澄み切った冬の夜空を大きな満月が明るく照らしている。
月明かりにアリアの銀の髪はキラキラと輝き、少し酔った頬と唇はほのかにピンク色で艶っぽい。濃いハチミツ色の瞳がスタークを見つめる。まるで月の女神が舞い降りたように見えた。
白い息を吐きながら笑顔で差し出したプレゼントをスタークはアリアの手ごと掴み、愛おしそうに口付けた。
「あリがとう、開けていい?」
「ええ…気に入るといいいけど…」
アリアは少しドキドキしながら、箱を開けたスタークの表情を伺った。
琥珀のピアスだ。濃いハチミツ色のピアスはアリアの瞳の色と同じだった。スタークはそのピアスを見て、アリアの瞳を見た。
「アリアの瞳の色だ」
スタークは嬉しそうに思わず微笑んだ。
「なんか…ちょっと自分の瞳の色を身に付けさせるのはどうかと思ったんだけど…」
アリアは少し恥ずかしそうに笑う。
「それ、俺に言ってる?」
スタークは笑いながらアリアのネックレスを右手で触る。
「私は…嬉しかったから。

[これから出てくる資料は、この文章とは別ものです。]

Reactions and enzymes of one metabolic pathway
- glyoxylate reductase (EC 1.1.1.26) [Saccharomyces cerevisiae S288C GOR1]; L-lactate dehydrogenase (EC 1.1.1.27) [Homo sapiens LDHAL6A, LDHAL6B, LDHA, LDHB, LDHC; Mus musculus Ldha, Ldhb, Ldhc; Bacillus subtilis subsp. subtilis str. 168 ldh]; D-lactate dehydrogenase (EC 1.1.1.28) [Escherichia coli K-12 ldhA]; glycerate dehydrogenase (EC 1.1.1.29) [Arabidopsis thaliana HPR]; glyoxylate reductase (NADP+) (EC 1.1.1.79) [Homo sapiens GRHPR; Mus musculus Grhpr; Saccharomyces cerevisiae S288C GOR1; Escherichia coli K-12 ghrA, ghrB; Arabidopsis thaliana GLYR1, GLYR2, HPR2, HPR3]; glycerol-3-phosphate dehydrogenase (NAD+) (EC 1.1.1.8) [Homo sapiens GPD1L, GPD1; Mus musculus Gpd1l, Gpd1; Saccharomyces cerevisiae S288C GPD1, GPD2; Arabidopsis thaliana DHAPRD, GLY1, At3g07690, GPDHC1]; hydroxypyruvate reductase (EC 1.1.1.81) [Homo sapiens GRHPR; Mus musculus Grhpr; Saccharomyces cerevisiae S288C GOR1; Escherichia coli K-12 ghrA, ghrB; Arabidopsis thaliana HPR2, HPR3]; oxaloglycolate reductase (decarboxylating) (EC 1.1.1.92); glycolate dehydrogenase (EC 1.1.99.14) [Escherichia coli K-12 glcD, glcE, glcF; Bacillus subtilis subsp. subtilis str. 168 glcD, glcF]: glycolate + NAD+ = glyoxylate + NADH + H+
   note: natural substrates
   ids: KEGG R00717; MetaCyc GLYCOLATE-REDUCTASE-RXN,RXN-23229_WOP; SABIO-RK 425; BRENDA BR29285
- aldose reductase (EC 1.1.1.21) [Homo sapiens AKR1B1; Mus musculus Akr1b7, Akr1b8, Akr1b1; Saccharomyces cerevisiae S288C GRE3]; gluconate 2-dehydrogenase (EC 1.1.1.215) [Escherichia coli K-12 ghrB; Bacillus subtilis subsp. subtilis str. 168 yvcT]; hydroxyphenylpyruvate reductase (EC 1.1.1.237) [Escherichia coli K-12 hcxB]; glyoxylate reductase (EC 1.1.1.26) [Saccharomyces cerevisiae S288C GOR1]; glyoxylate reductase (NADP+) (EC 1.1.1.79) [Homo sapiens GRHPR; Mus musculus Grhpr; Saccharomyces cerevisiae S288C GOR1; Escherichia coli K-12 ghrA, ghrB; Arabidopsis thaliana GLYR1, GLYR2, HPR2, HPR3]; hydroxypyruvate reductase (EC 1.1.1.81) [Homo sapiens GRHPR; Mus musculus Grhpr; Saccharomyces cerevisiae S288C GOR1; Escherichia coli K-12 ghrA, ghrB; Arabidopsis thaliana HPR2, HPR3]; oxaloglycolate reductase (decarboxylating) (EC 1.1.1.92): glycolate + NADP+ = glyoxylate + NADPH + H+
   note: natural substrates
   ids: KEGG R00465; MetaCyc GLYOXYLATE-REDUCTASE-NADP+-RXN,RXN-23229; SABIO-RK 159; BRENDA BR29338
- (S)-2-hydroxy-acid oxidase (EC 1.1.3.15) [Homo sapiens HAO1, HAO2; Mus musculus Hao1, Hao2; Arabidopsis thaliana GLO1, GLO2, GLO5, GLO4, GLO3]; glycolate dehydrogenase (EC 1.1.99.14) [Escherichia coli K-12 glcD, glcE, glcF; Bacillus subtilis subsp. subtilis str. 168 glcD, glcF]: glycolate + acceptor = glyoxylate + reduced acceptor
   note: natural substrates
   ids: KEGG R00476; MetaCyc GLYCOLATEDEHYDRO-RXN; SABIO-RK 908; BRENDA BR33706
- glycerate 2-kinase (EC 2.7.1.165) [Escherichia coli K-12 garK]; glycerate 3-kinase (EC 2.7.1.31) [Homo sapiens GLYCTK; Mus musculus Glyctk; Escherichia coli K-12 glxK; Arabidopsis thaliana GLYK; Bacillus subtilis subsp. subtilis str. 168 glxK]: ATP + D-glycerate = ADP + 3-phospho-D-glycerate
   note: natural substrates
   ids: KEGG R01514; MetaCyc GLY3KIN-RXN; SABIO-RK 428; BRENDA BR47771,BS370516,BS396474
- glucosyl-3-phosphoglycerate synthase (EC 2.4.1.266): NDP-glucose + 3-phospho-D-glycerate = NDP + 2-O-(alpha-D-glucopyranosyl)-3-phospho-D-glycerate
   note: natural substrates, nucleotide
   ids: MetaCyc RXN-8851; BRENDA BR49464
- tartronate-semialdehyde synthase (EC 4.1.1.47) [Escherichia coli K-12 gcl]: 2 glyoxylate = 2-hydroxy-3-oxopropanoate + CO2
   note: natural substrates
   ids: KEGG R00013; MetaCyc GLYOCARBOLIG-RXN; BRENDA BR306
- glucosyl-3-phosphoglycerate phosphatase (EC 3.1.3.85): 2-O-(alpha-D-glucopyranosyl)-3-phospho-D-glycerate + H2O = 2-O-(alpha-D-glucopyranosyl)-D-glycerate + phosphate
   note: natural substrates
   ids: MetaCyc RXN-8852; BRENDA BR49486
Gene names in square brackets are Swiss-Prot proteins with that EC number.

Pathway: glycolate and glyoxylate degradation (BRENDA pathway; reactions matched in BKMS-react)
Text mining of the figure suggests these Homo sapiens genes: BDNF, ARC, MAP2

Caption: The regulation of molecules in the NMDAR signaling pathway on learning and memory. The release of presynaptic glutamate can activate postsynaptic NMDAR, leading to the removal of magnesium ions and the influx of calcium. The calcium could bind to the calmodulin to activate the calmodulin-dependent PKA and PKC, which are the basis for the activation of MAPK. Furthermore, the activated MAPK can be transported into the nucleus and activate CREB, resulting the expression of downstream genes, such as tPA and BDNF, among others. Finally, the new synthetic substances can cause the growth of original synapses and the formation of new synapses, which are the basis for synaptic plasticity and learning and memory
Paper: Basic roles of key molecules connected with NMDAR signaling pathway on regulating learning and memory and synaptic plasticity. Hui Wang, et al. Mil Med Res. 2016;3(1):26. PMC5006437, F1
Pathway figure: Regulation of molecules in the NMDAR signaling pathway on learning and memory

このネックレス。あの時は、まだ友達として貰ったけど…」
スタークはクスッと笑う。
「…バカだな。友達にこんなの贈る男なんていないよ。これは俺のマーキングだよ。」
「…スタークって平気で嘘つくのね」
「うん。アリアを手に入れるためならね。…このピアス、めちゃくちゃ嬉しい」
スタークはピアスを手に取る。
「穴開けなきゃダメだけど、大丈夫?」
「ん、問題ない」
スタークはそう言って魔法で自分の耳にピアスを通した。
「似合う?」
「ん、ちょっと恥ずかしいけど、似合う」
「あリがとう」
スタークはそう言ってアリアを抱き寄せ、キスをした。
「…アリア、目を閉じて」
「?」
スタークはアリアの指に指輪を付けた。
「!」
アリアが目を開けると、左の薬指に大粒のダイヤモンドの入った品のある金の指輪がはめてある。月明かりに照らされ、ダイヤモンドがキラキラと輝いている。

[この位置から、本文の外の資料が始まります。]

Interleukin-1 receptor-associated kinase 1 (IRAK1, UniProt P51617)

Organism: Homo sapiens
EC: 2.7.11.1

Regulation
Interleukin-1 receptor-associated kinase 4 activates (+) Interleukin-1 receptor-associated kinase 1
Interleukin-1 receptor-associated kinase 1 activates (+) TNF receptor-associated factor 6

Function
Serine/threonine-protein kinase that plays a critical role in initiating innate immune response against foreign pathogens. Involved in Toll-like receptor (TLR) and IL-1R signaling pathways. Is rapidly recruited by MYD88 to the receptor-signaling complex upon TLR activation. Association with MYD88 leads to IRAK1 phosphorylation by IRAK4 and subsequent autophosphorylation and kinase activation. Phosphorylates E3 ubiquitin ligases Pellino proteins (PELI1, PELI2 and PELI3) to promote pellino-mediated polyubiquitination of IRAK1. Then, the ubiquitin-binding domain of IKBKG/NEMO binds to polyubiquitinated IRAK1 bringing together the IRAK1-MAP3K7/TAK1-TRAF6 complex and the NEMO-IKKA-IKKB complex. In turn, MAP3K7/TAK1 activates IKKs (CHUK/IKKA and IKBKB/IKKB) leading to NF-kappa-B nuclear translocation and activation. Alternatively, phosphorylates TIRAP to promote its ubiquitination and subsequent degradation. Phosphorylates the interferon regulatory factor 7 (IRF7) to induce its activation and translocation to the nucleus, resulting in transcriptional activation of type I IFN genes, which drive the cell in an antiviral state. When sumoylated, translocates to the nucleus and phosphorylates STAT3.
Organism: Pseudomonas aeruginosa PAO1
Location: Cytoplasmic
General function: negative regulation of transcription, DNA-templated
Specific function: DNA binding

Protein: probable transcriptional regulator (PA1864)
RUBCNL (chromosome 13 open reading frame 18)
Signalling relations curated in SPIKE. Organism: Homo sapiens.

Interacts with: BECN1 (IP) [PMID 20562859]
# AcnR regulon

Organism: Corynebacterium kroppenstedtii DSM 44385
Source: RegPrecise 3
Regulator type: Transcription factor
Regulation mode: repressor
Size: 2 genes in 1 operons
Method: comparative genomics reconstruction; positions are relative to the first gene's start codon

Regulated operons:
Operon acnA-acnR
  Site: CAGTACGTCTGTACTG at -216 (score 5.7)
  acnA (ckrop_0938): Aconitate hydratase (EC 4.2.1.3)
  acnR (ckrop_0939): Aconitase gene transcriptional regulator AcnR, TetR family

Biological process: Tricarboxylic acid cycle
Effector: Citrate
Regulator family: TetR
Regulator locus tag: ckrop_0939
Regulog: AcnR - Corynebacteriaceae
Urdamycin F (cpd09164) in ModelSEED biochemistry

formula C43H58O18, charge 0, mass 862.0; SMILES C[C@@H]1O[C@@H](O[C@@H]2C[C@H](c3ccc4c(c3O)C(=O)C3=C(C4=O)[C@@]4(O[C@H]5CC[C@H](O)[C@H](C)O5)C(=O)C[C@](C)(O)C[C@@]4(O)C[C@H]3O)O[C@H](C)[C@H]2O)CC[C@@H]1O[C@H]1C[C@@H](O)[C@H](O)[C@@H](C)O1; InChIKey YYDWXWUQQJUOKE-WIDMLWBLSA-N

KEGG C12411

Formed in:
- Urdamycinone F + dTDP-beta-D-olivose + 2 dTDP-beta-L-rhodinose <=> 3 H+ + 3 dTDP + Urdamycin F (rxn04499)
- dTDP-D-olivose + Urdamycinone F + 2 dTDP-beta-L-rhodinose <=> 3 H+ + 3 dTDP + Urdamycin F (rxn15635)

「遅くなったけど、婚約指輪。これで君はもう逃げれないよ?」
スタークはそう言って笑った。
「あリがとう、素敵…!でもこれ…高そう。スターク誕生日なのに私がこんな高価な指輪をもらうなんてあべこべだわ」
アリアは満面の笑みでそう言って、自分の左手をじっと見つめている。
「カインにまた言われてしまうな。アリアにマーキングしすぎだって。俺はアリアのストーカーだから」
「うん。ずっとストーカーしてて」
アリアはそう言ってスタークの首に手を回し、背伸びをしてキスをした。
__この幸せがいつまでも続けばいいのに…。
口に出さない二人の気持ちが体温から伝わった。